Year to date, the major averages are down 6 to 10 percent. It’s the same story overseas, where Europe, Asia, Latin America, and even the fast-growing emerging markets have sold off. The Dow Jones world index is down 7.5 percent.
There may be a hundred reasons for all this, including recession and the lack of any inspiring political leadership from Democrats or Republicans. Or maybe the investor class is simply in a bad mood.
But listening to the so-called stimulus plan being discussed in Washington, I must say it sounds like we’re back in the 1970s, when presidents Nixon, Carter, and Ford (you can throw in LBJ, too) conjured up economic policies that were inimical to growth and strongly biased toward inflation. In those days, unemployment and inflation moved up together, instead of moving in opposite directions. This was contrary to what the Keynesian economic fixers advised -- Keynesians like Republicans Herb Stein and Arthur Burns, and Democrats Walter Heller and Charles Schultz.
Here was the problem: In order to fight inflation, policy makers raised taxes. In order to fight unemployment, economists pressured the Fed to rapidly expand the money supply. It wasn’t until Milton Friedman weighed in that people realized the core of the problem: Too much money was chasing too few goods.

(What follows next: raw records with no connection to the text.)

Ortholog: methenyltetrahydrofolate synthase domain-containing protein
KEGG ortholog K24991
Symbol: MTHFSD

Functional classification:
* KEGG Orthology (KO) > Brite Hierarchies > Protein families: signaling and cellular processes > Domain-containing proteins not elsewhere classified
* Domain-containing proteins not elsewhere classified > Other domain-containing proteins > RRM domain-containing proteins

Genes in model organisms:
* Homo sapiens (human): MTHFSD
* Mus musculus (house mouse): Mthfsd
* Drosophila melanogaster (fruit fly): lost
* Rattus norvegicus (rat): Mthfsd
* Danio rerio (zebrafish): mthfsd

References:
* MacNair L et al. MTHFSD and DDX58 are novel RNA-binding proteins abnormally regulated in amyotrophic lateral sclerosis. Brain 139:86-100 (2016) PMID:26525917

When Nixon unhinged the dollar from gold, there was no governor on the U.S. money supply. This monetary expansion substantially increased aggregate demand. And yes, the economy would periodically get a short-term spurt. The problem was that higher tax rates, either through legislation or inflation, stifled producers and investors. So the supply of goods and services was held down while the demand for them was increased. This stagflation raised unemployment and inflation at the same time.
Sound familiar?
What we’re hearing from Washington is cause for Ben Bernanke to gun the money supply and drop interest rates more. At the same time, Congress wants to spend more (either through temporary tax rebates or more spending, or both) and pay for it all with a tax hike at some later date. That tax hike could mean overturning the Bush tax cuts, or new surtaxes on high-end producers and successful earners.
It hasn’t happened yet, but it does have a ’70s feel to it: Tax the suppliers of new capital, goods, and jobs, and stimulate the demand of everybody else. With all manner of confusion on the campaign trail (especially with Hillary and Obama pledging to tax rich people), and considerable uncertainty about the Republican election outcome, the stock market may be signaling its fear that there is no Ronald Reagan to turn things around.
Reagan, of course, slashed tax rates on producers, thereby igniting aggregate supply, while Paul Volcker curbed the money supply to control aggregate demand. Even more goods were chasing modest expansion in overall money demand.
The Bush White House has some tough calls to make right now. If they press for an across-the-board tax-rate reduction (Bush investment tax cuts plus corporate tax cuts), it would generate the necessary output of goods and services in the years ahead and would permit Ben Bernanke to ease money growth without fears of inflation.
It remains to be seen just who will eventually win this political tug-of-war. But it’s clear that stock markets are not overjoyed at the potential outcome.